Applies a transformation function to a module and optionally to its child modules.

Parameters:
  • module – nn.Module The module to which the function will be applied.

  • func – ModuleFunc The function that will be applied to the module.

  • recurse – bool, optional Whether to apply the function recursively to child modules.

  • leaf_only – bool, optional Whether to apply the function only to modules without parameters.

  • transformed_modules – set, optional A set to keep track of modules that have already been transformed.

  • **kwargs – dict Additional keyword arguments that will be passed to the transformation function.

Returns:

nn.Module The transformed module.

bridge.peft.walk_utils._map_module_list(
module_list: bridge.peft.walk_utils._TModule,
func: bridge.peft.walk_utils.ModuleFunc,
recurse=False,
leaf_only=False,
transformed_modules=None,
**kwargs,
) bridge.peft.walk_utils._TModule#

Apply a transformation function to a list of modules.

bridge.peft.walk_utils._map_module_dict(
module_dict: bridge.peft.walk_utils._TModule,
func: bridge.peft.walk_utils.ModuleFunc,
recurse: bool = False,
leaf_only: bool = False,
transformed_modules=None,
**kwargs,
) bridge.peft.walk_utils._TModule#

Applies a transformation function to a ModuleDict of modules.

Parameters:
  • module_dict – nn.ModuleDict The ModuleDict of modules to which the function will be applied.

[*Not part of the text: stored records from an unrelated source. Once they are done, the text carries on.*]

Organism: Brassica napus
Source: MapMan bin assignment (PLAZA 5.0)

Genes assigned to this bin (8):
A05p15860 A04p07280 C04p58680 A09p45160 C04p21300 C08p27350 C04p40890 A04p22530

MapMan bin: RNA biosynthesis > DNA-dependent RNA polymerase (Pol) complexes > Pol I-V shared regulatory components > subunit 11
Identifier: 15.1.6.9
Parent terms: is a RNA biosynthesis > DNA-dependent RNA polymerase (Pol) complexes > Pol I-V shared regulatory components
# Nme2
Organism: Rattus norvegicus (translated from human by orthology)
Identifier: P19804
Protein name: Nucleoside diphosphate kinase B

Regulation collected from pathway and interaction resources:
Nme2 (Nucleoside diphosphate kinase B) activates Nme2 [BioGRID, HINT, HPRD, HPRD-phos, Lit-BM-17, SIGNOR, iPTMnet; PMID 38096103, 7658474, 19435876, 33961781, 8747457, 8245015, 1851158, 21988832, 8132589]
Signalling regulators without a cited paper, each acts on Nme2: Cdk1 [PhosphoSite, iPTMnet, phosphoELM]
Signalling regulators without a cited paper, each activates Nme2: Max, Myc [Wang]
Myc (Myc proto-oncogene protein) induces transcription of Nme2 [DoRothEA-A, ENCODE-proximal, ExTRI, GEREDB, HTRIdb, RegNetwork, TFactS, TRED, DoRothEA confidence A; PMID 11960382, 14519204, 15530864, 18414489, 19435876]
Phosphorylation at Ser44 by Nme2 [HPRD, KEA, PhosphoSite, SIGNOR, phosphoELM; PMID 8245015]
Phosphorylation at Thr94 by Cdk1 [PhosphoSite, phosphoELM]
Phosphorylation at His118 by Nme2 [HPRD, KEA, PhosphoSite, SIGNOR; PMID 1851158, 8132589]
Phosphorylation at Ser120 by Cdk1 [PhosphoSite]
Binding partners, no direction known: A0A8I6A803 [HPRD, SPIKE; PMID 8858107, 16713569]; A0A8I6GLU4 [IntAct, Lit-BM-17; PMID 11919189]; A6HCY6 [HINT, HPRD, Lit-BM-17, SPIKE; PMID 33961781, 11042679, 16169070, 16713569]; Nme1 [HINT, IntAct, Lit-BM-17, SPIKE; PMID 17314099, 33961781, 21988832]; Tbxa2r [HPRD, Lit-BM-17; PMID 14976202]
Pathway: Cornified envelope formation - Sphingomonas koreensis
KEGG pathway skr04382
Organism: Sphingomonas koreensis (Prokaryotes > Bacteria > Alphaproteobacteria > Sphingomonas)
Class: Organismal Systems > Development and regeneration

[Genes]
* BRX40_18975: 8-amino-7-oxononanoate synthase [K00654; EC 2.3.1.50]
* BRX40_17320: glycosyl hydrolase [K01201; EC 3.2.1.45]
* BRX40_16595: histidine ammonia-lyase [K01745; EC 4.3.1.3]
GTPDPK: GTP diphosphokinase | ATP + GTP -> AMP + Guanosine 3'-diphosphate 5'-triphosphate + H+ | cytosol | 2.7.6.5 | WP_038055266.1 | -
GDPTPDP: Guanosine 3'-diphosphate 5'-triphosphate 3'-diphosphatase | Guanosine 3'-diphosphate 5'-triphosphate + H2O -> GTP + Diphosphate | cytosol | 3.1.7.2 | WP_038056081.1 | -
HETZK: Hydroxyethylthiazole kinase | 4-Methyl-5-(2-hydroxyethyl)-thiazole + ATP -> 4-Methyl-5-(2-phosphoethyl)-thiazole + ADP + H+ | cytosol | 2.7.1.50 | - | -
HMPK1: Hydroxymethylpyrimidine kinase (ATP) | 4-Amino-5-hydroxymethyl-2-methylpyrimidine + ATP -> 4-Amino-2-methyl-5-phosphomethylpyrimidine + ADP + H+ | cytosol | 2.7.1.49 | WP_038055092.1 or WP_038057455.1 | -
MOHMT: 3-methyl-2-oxobutanoate hydroxymethyltransferase | 3-Methyl-2-oxobutanoate + H2O + 5,10-Methylenetetrahydrofolate -> 2-Dehydropantoate + 5,6,7,8-Tetrahydrofolate | cytosol | 2.1.2.11 | WP_038056801.1 | -
DPR: 2-dehydropantoate 2-reductase | 2-Dehydropantoate + H+ + NADPH -> NADP+ + (R)-Pantoate | cytosol | 1.1.1.169 | WP_038056214.1 or WP_038058063.1 | -
NADDP: NAD diphosphatase | H2O + NAD+ -> AMP + 2 H+ + NMN | cytosol | 3.6.1.9 | WP_051920803.1 | -
NADK: NAD kinase | ATP + NAD+ -> ADP + H+ + NADP+ | cytosol | 2.7.1.23 | WP_051920742.1 | -
NADN: NAD nucleosidase | H2O + NAD+ -> ADPribose + H+ + Nicotinamide | cytosol | 3.5.1.- | - | -
NNAM: Nicotinamidase | H2O + Nicotinamide -> Nicotinate + Ammonium | cytosol | 3.5.1.19 | - | -
NADS1: NAD synthase (nh3) | ATP + Deamino-NAD+ + Ammonium -> AMP + H+ + NAD+ + Diphosphate | cytosol | 6.3.1.5 | WP_038058015.1 | -
TYRL: Tyrosine lyase | S-Adenosyl-L-methionine + NADPH + L-Tyrosine -> P-Cresol + 5'-Deoxyadenosine + Dehydroglycine + H+ + L-Methionine + NADP+ | cytosol | 4.1.99.19 | - | -
5DOAN: 5'-deoxyadenosine nuclosidase | 5'-Deoxyadenosine + H2O -> 5'-deoxyribose + Adenine | cytosol | - | - | -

  • func – ModuleFunc The function that will be applied to the modules.

  • recurse – bool, optional Whether to apply the function recursively to child modules.

  • leaf_only – bool, optional Whether to apply the function only to modules without parameters.

  • **kwargs – dict Additional keyword arguments that will be passed to the transformation function.

Returns:

nn.ModuleDict The ModuleDict of transformed modules.

bridge.peft.walk_utils._create_list_wrapper(module_list, to_add)#

Create a wrapper for a list of modules, preserving the original type.

bridge.peft.walk_utils._get_func_kwargs(func, **kwargs)#

Extract kwargs that match the function signature.